Recent Covid-19 Labor and Employment Litigation Trends:

The Covid-19 pandemic, and the recommendations issued by the government regulatory agencies concerning flattening the curve, etc. created unprecedented situations for California’s workforce. These unusual situations are leading to recognizable trends in the courts.

WARN and Mini-WARN Litigation:

According to the federal WARN Act, in certain circumstances, employers with 100 or more employees are required to provide at least 60 days’ notice before implementing a mass layoff of closing down. Failing to provide the required notice can result in employees seeking back pay and penalties. According to the mini-WARN act enacted in California, a mass layoff is defined as laying off at least 50 employees within 30 days or the closing/relocation of a commercial/industrial facility with 75 or more employees.

Wrongful Termination:

California employers facing uncertainty about the economy are letting employees go, and some of these employees are responding by filing wrongful termination lawsuits.
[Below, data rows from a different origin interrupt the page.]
mevalonate pathway I

Organism: Ananas comosus
Source: PineappleCyc enzyme list, placed on PMN pathways by enzyme name (computationally predicted pathway/genome database)

Steps:
1. 2 acetyl-CoA <=> acetoacetyl-CoA + coenzyme A (EC 2.3.1.16, 2.3.1.9; ACETYL-COA-ACETYLTRANSFER-RXN)
   enzyme: acetyl-CoA acetyltransferase, encoded by Aco028186, Aco021184, Aco016421
2. acetoacetyl-CoA + H2O + acetyl-CoA => H+ + coenzyme A + (S)-3-hydroxy-3-methylglutaryl-CoA (EC 2.3.3.10; HYDROXYMETHYLGLUTARYL-COA-SYNTHASE-RXN)
   enzyme: hydroxymethyl glutaryl-CoA synthase, encoded by Aco031650, Aco013908, Aco025523, Aco024753, Aco031166
3. 2 H+ + 2 NADPH + (S)-3-hydroxy-3-methylglutaryl-CoA <=> 2 NADP+ + coenzyme A + (R)-mevalonate (EC 1.1.1.34; 1.1.1.34-RXN)
   enzyme: hydroxymethylglutaryl-CoA reductase, encoded by Aco028356, Aco000729, Aco018126, Aco025350, Aco018529
4. (R)-mevalonate + ATP <=> H+ + (R)-5-phosphomevalonate + ADP (EC 2.7.1.36; MEVALONATE-KINASE-RXN)
   enzyme: mevalonate kinase, encoded by Aco027712
5. (R)-5-phosphomevalonate + ATP <=> (R)-mevalonate diphosphate + ADP (EC 2.7.4.2; PHOSPHOMEVALONATE-KINASE-RXN)
   enzyme: phosphomevalonate kinase, encoded by Aco017296
6. (R)-mevalonate diphosphate + ATP => phosphate + CO2 + 3-methylbut-3-en-1-yl diphosphate + ADP (EC 4.1.1.33; DIPHOSPHOMEVALONTE-DECARBOXYLASE-RXN)
   enzyme: diphosphomevalonate decarboxylase, encoded by Aco003323
7. 3-methylbut-3-en-1-yl diphosphate <=> prenyl diphosphate (EC 5.3.3.2; IPPISOM-RXN)
   enzyme: isopentenyl-diphosphate Delta-isomerase, encoded by Aco030033, Aco027597

Genes (18): Aco028186, Aco021184, Aco016421, Aco031650, Aco013908, Aco025523, Aco024753, Aco031166, Aco028356, Aco000729, Aco018126, Aco025350, Aco018529, Aco027712, Aco017296, Aco003323, Aco030033, Aco027597

Identifier: PWY-922
Synonyms: isoprenoid pathway; MVA pathway; isopentenyl diphosphate biosynthesis; dimethylallyl diphosphate biosynthesis
Pathway class: Mevalonate Pathways
Part of: superpathway of geranylgeranyldiphosphate biosynthesis I (via mevalonate)
Linked pathways: 3-methylbut-3-en-1-yl diphosphate -> geranyl diphosphate biosynthesis; acetyl-CoA -> pyruvate decarboxylation to acetyl CoA; prenyl diphosphate -> trans, trans-farnesyl diphosphate biosynthesis; (2E,6E)-farnesyl diphosphate -> superpathway of ergosterol biosynthesis I
Evidence in the reference record: computational

Summary (from the reference record of this pathway):
General Information: The biosynthesis of 3-methylbut-3-en-1-yl diphosphate (IPP) occurs via two distinct routes: the mevalonate pathway I (MVA pathway, this pathway) and the methylerythritol phosphate pathway I (MEP pathway). In the former, IPP is synthesized from the condensation of three acetyl-CoA molecules; General background: The biosynthesis of isopentenyl pyrophosphate (IPP) occurs via two distinct routes: the mevalonate pathway (MVA pathway, this pathway) and the methylerythritol phosphate pathway I (MEP pathway) [PMID 10584331]. In the former, IPP is synthesized from the condensation of three acetyl-CoA molecules; in contrast the MEP pathway occurs via the condensation of pyruvate and D-glyceraldehyde 3-phosphate. For many years, the MVA pathway was considered to be the sole source of IPP in all living organisms, however, several inconsistencies led to the discovery of the MEP pathway in bacteria and plants. In the latter the MVA pathway is located in the cytosol whilst the MEP pathway is found in plastids [PMID 12735695]. In eukaryotic cells, the mevalonate pathway leads to phytosterol biosynthesis (plants), superpathway of ergosterol biosynthesis I and dolichols via the formation of farnesyl diphosphate (FPP). IPP from this pathway is also used to synthesize cytosolic geranylgeranyl diphosphate (GGPP) which is used (along with FPP) for the prenylation of proteins. In plants, the mevalonate pathway is also a source of isoprene units for the biosynthesis of a variety of terpenoids (cytokinins, brassinosteroids, sesquiterpenes, polyprenoids). However, the MVA pathway appears not to function independently from the MEP pathway but rather interacts through metabolic cross-talk [PMID 12736259]. About the pathway: This pathway described as mevalonat pathway displays the enzymatic steps that lead to mevalonate and the further conversion towards dimethylallyl pyrophosphate (DMPP) one of the crucial intermediates that give rise to several terpenoid and plant hormone pathways. Most of the enzymes characterized in Arabidopsis thaliana from this pathway have been demonstrated to be fully functional, largely through functional complementation of bacterial and yeast mutant strains. The first enzyme of the pathway, i.e. acetoacetyl (AcAc)-CoA thiolase (AACT; EC 2.3.1.9) that catalyzes the condensation of two acetyl-CoA to form acetoacetyl-CoA has not yet been identified in Arabidopsis. The following enzyme hydroxymethylglutaryl-CoA synthase (HMGS) catalyzes the formation of the thermodynamically favourable aldol condensation of one molecule of AcAc-CoA with acetyl-CoA to form one molecule of S-HMG-CoA [PMID 8566777]. The proposal that the conversion from acetyl-CoA to hydroxymethylglutaryl-CoA comprising two enzymatic steps is carried out by a single enzyme [PMID 1685759] [PMID 8123686] was not confirmed as the yeast mutant deficient in acetoacetyl-CoA thiolase could not be functionally complemented. The isolation and characterization of hydroxymethylglutaryl-CoA synthase from Brassica juncea indicates that those conversions are conducted by two independent proteins [PMID 15233626]. The last enzymatic step to form mevalonate is accomplished by hydroxymethylglutaryl-CoA (HMG-CoA) reductase, which are encoded in Arabidopsis by two genes HMG1 and HMG2 from which HMG1 forms two isoforms, HMGR1S and HMGR1L [PMID 10333388]. The enzyme is located within the Endoplasmatic Reticulum (ER) but has also been found within new and so far unidentified vesicular structures in the cytoplasm and within the vacuole of differentiated cotyledon cells [PMID 15618432]. The remaining steps towards DMPP comprise two phosphorylation steps to convert mevalonate to mevalonate-5-diphosphate [PMID 7958957] [PMID 10794536]. Following the ATP-dependent decarboxylation of mevalonate-5-diphosphate to generate isopentenyl-pyrophosphate (IPP) [PMID 10344201] the final enzyme of the pathway, isopentenyl-diphosphate delta-isomerase encoded by two genes (IPP1, IPP2) forms dimethylallyl pyrophosphate (DMPP) [PMID 9484444].
A KEGG organism pathway
Organism: Pontibacter sp. SGAir0037 (Prokaryotes > Bacteria > Bacteroidota > Pontibacter)
Only part of this genome's gene assignments is listed here.

[Reaction sequence 1]
1. D-Fructose 6-phosphate <=> D-Mannose 6-phosphate. D-Mannose 6-phosphate <=> D-Fructose 6-phosphate (R00772, EC 5.3.1.8). Catalysed by mannose-6-phosphate isomerase: C1N53_13180.
2. D-Mannose 6-phosphate <=> D-Mannose 1-phosphate (R01818, EC 5.4.2.8). Catalysed by phosphomannomutase: glmM (C1N53_19395).
3. D-Mannose 1-phosphate => GDP-mannose. Reaction R00885. No gene of this genome is placed on this step.

[Further reactions]
* GDP-mannose => GDP-4-dehydro-6-deoxy-D-mannose. GDP-mannose <=> GDP-4-dehydro-6-deoxy-D-mannose + H2O (R00888, EC 4.2.1.47). Catalysed by GDPmannose 4,6-dehydratase: gmd (C1N53_07420).
* D-Fructose 6-phosphate => D-Fructose 1,6-bisphosphate. ATP + D-Fructose 6-phosphate <=> ADP + D-Fructose 1,6-bisphosphate (R00756, EC 2.7.1.11). Catalysed by 6-phosphofructokinase 1: pfkA (C1N53_01665).
* 1,4-beta-D-Mannan => D-Mannose. 1,4-beta-D-Mannan + (n-1) H2O <=> n D-Mannose (R01332, EC 3.2.1.78). Catalysed by mannan endo-1,4-beta-mannosidase: C1N53_00600.
* L-Rhamnose <=> L-Rhamnulose (R02437, EC 5.3.1.14). Catalysed by L-rhamnose isomerase / sugar isomerase: C1N53_02435.
* alpha-D-Glucose <=> D-Fructose (R00878, EC 5.3.1.5). Catalysed by xylose isomerase: xylA (C1N53_19465).

The pathway described above: Fructose and mannose metabolism - Pontibacter sp. SGAir0037
KEGG pathway pont00051
Class: Metabolism > Carbohydrate metabolism
Pathway: Selenocompound metabolism - Nocardia gipuzkoensis
KEGG pathway ngp00450
Organism: Nocardia gipuzkoensis (Prokaryotes > Bacteria > Actinomycetota > Nocardia)
Only part of this genome's gene assignments is listed here.
Class: Metabolism > Metabolism of other amino acids

Reactions
- L-Selenocysteine => L-Alanine + Hydrogen selenide. L-Selenocysteine + Reduced acceptor <=> Hydrogen selenide + L-Alanine + Acceptor (R03599, EC 4.4.1.16). Catalysed by cysteine desulfurase / selenocysteine lyase: LTT66_26105, LTT66_35535.
- Selenate => Adenylyl selenate. ATP + Selenate <=> Diphosphate + Adenylyl selenate (R04929, EC 2.7.7.4). Catalysed by bifunctional enzyme CysN/CysC: cysC (LTT66_36325); sulfate adenylyltransferase subunit 1: LTT66_04015; sulfate adenylyltransferase subunit 2: LTT66_04010, cysD (LTT66_36320).
- L-Selenocysteine => L-Selenocystathionine. O-Phosphorylhomoserine + L-Selenocysteine <=> L-Selenocystathionine + Orthophosphate (R04944, EC 2.5.1.48). Catalysed by cystathionine gamma-synthase: LTT66_18535.
- Selenohomocysteine => L-Selenomethionine. Selenohomocysteine + 5-Methyltetrahydropteroyltri-L-glutamate <=> L-Selenomethionine + Tetrahydropteroyltri-L-glutamate (R09365, EC 2.1.1.13, 2.1.1.14). Catalysed by 5-methyltetrahydrofolate--homocysteine methyltransferase: metH (LTT66_26945); 5-methyltetrahydropteroyltriglutamate--homocysteine methyltransferase: metE (LTT66_09145), metE (LTT66_23015).
- L-Selenomethionine => Selenomethionyl-tRNA(Met). ATP + L-Selenomethionine + tRNA(Met) <=> AMP + Diphosphate + Selenomethionyl-tRNA(Met) (R04773, EC 6.1.1.10). Catalysed by methionyl-tRNA synthetase: metG (LTT66_17585).
- L-Selenocysteine => L-Selenocystathionine. O-Succinyl-L-homoserine + L-Selenocysteine <=> L-Selenocystathionine + Succinate (R04946, EC 2.5.1.48). Catalysed by cystathionine gamma-synthase: LTT66_18535.
- Selenate => Selenite. Selenite + H2O + Ferricytochrome c <=> Selenate + Ferrocytochrome c (R07229, EC 1.97.1.9). Catalysed by putative selenate reductase molybdopterin-binding subunit: LTT66_09185.
- Selenite => Hydrogen selenide. Hydrogen selenide + 3 NADP+ + 3 H2O <=> Selenite + 3 NADPH + 5 H+ (R03596, EC 1.8.1.9). Catalysed by thioredoxin reductase (NADPH): LTT66_09575, trxB (LTT66_11730).
- Methylselenic acid => Methaneselenol. 2 NADPH + 2 H+ + Methylselenic acid <=> 2 NADP+ + 2 H2O + Methaneselenol (R09372, EC 1.8.1.9). Catalysed by thioredoxin reductase (NADPH): LTT66_09575, trxB.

As the pandemic drags on, more wrongful termination lawsuits are filed. For instance, workers terminated after requesting to work from home in compliance with local recommendations and stay home orders are filing wrongful termination lawsuits. In this situation, workers may allege that the employer’s refusal to allow telecommuting violates state policy and attempts to require the employee to act criminally by reporting to work against local orders. When the employee refuses to comply with the employer’s request to go against local orders, and the employer fires them, the employee claims they were terminated for refusing to break the law at the request of their employer. Other employees claim they were fired for complaining about the lack of proper safety equipment, for advising co-workers that they were not being provided with adequate safety equipment, or for being uncomfortable (and vocal about it) when co-workers reported to work with Covid-19 symptoms.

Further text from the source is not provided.